I have a waste water line that runs to the laundry machine drain pipe though I must say I have never seen a drop of water even come out of it when it’s in RODI filtering operation which is weird because people say the system produces a lot of waste water:
IMG_5333.jpeg


I am running a 50GPD RODI filter but it is NOWHERE near that figure. I am getting a very consistent 50 drops per minute water production rate and this system is able to create 5 gallons of RODI water in approx 2-3 days.

I am considering getting a small booster pump and a gauge and am wondering about placement to achieve a much better flow rate for my custom system. Here is a diagram to better visualize:

IMG_5335.jpeg

1= input from submersible pump
2= bottom of sediment cartridge outlet
3=bottom of carbon cartridge inlet
4=top of carbon cartridge outlet to RO buddie
5=top of RO Buddie inlet. gravity filters down to waste and DI filter cartridge
6.waste = waste water outlet at bottom of RO buddie (this system produces nearly zero wastewater)
6= outlet to DI cartridge also at bottom of RO buddie
7= inlet at bottom of DI cartridge
8= outlet at top of DI cartridge and out to filtered RODI 5 gallon bucket.

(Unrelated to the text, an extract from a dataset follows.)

Genes: PP_1419, PP_2058, PP_0883, PP_1206, PP_0234, PP_s0001, PP_1019, PP_1445, PP_3570, PP_1173, PP_0799, PP_3939, PP_0037, PP_5250, PP_3630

Let me know if anything is not setup correctly as well here.


Some things I have considered to increase flow:
- Adding in a laundry hose to add some distance from the pump to the inlet for the first chamber on the RODI.

IMG_5334.jpeg


Have not tried this yet because the hose I have is metal and would rust underwater. The water coming in from the pump seems powerful but I was under the impression it’s just a pond pump and can do similar water pressure to household. It could shoot water about 60-80ft out of that 1/4” RO pipe pressure seems good but could be too high?

Anyways thanks for stopping by. Hope to learn some new things about RODI filtration and flow rates.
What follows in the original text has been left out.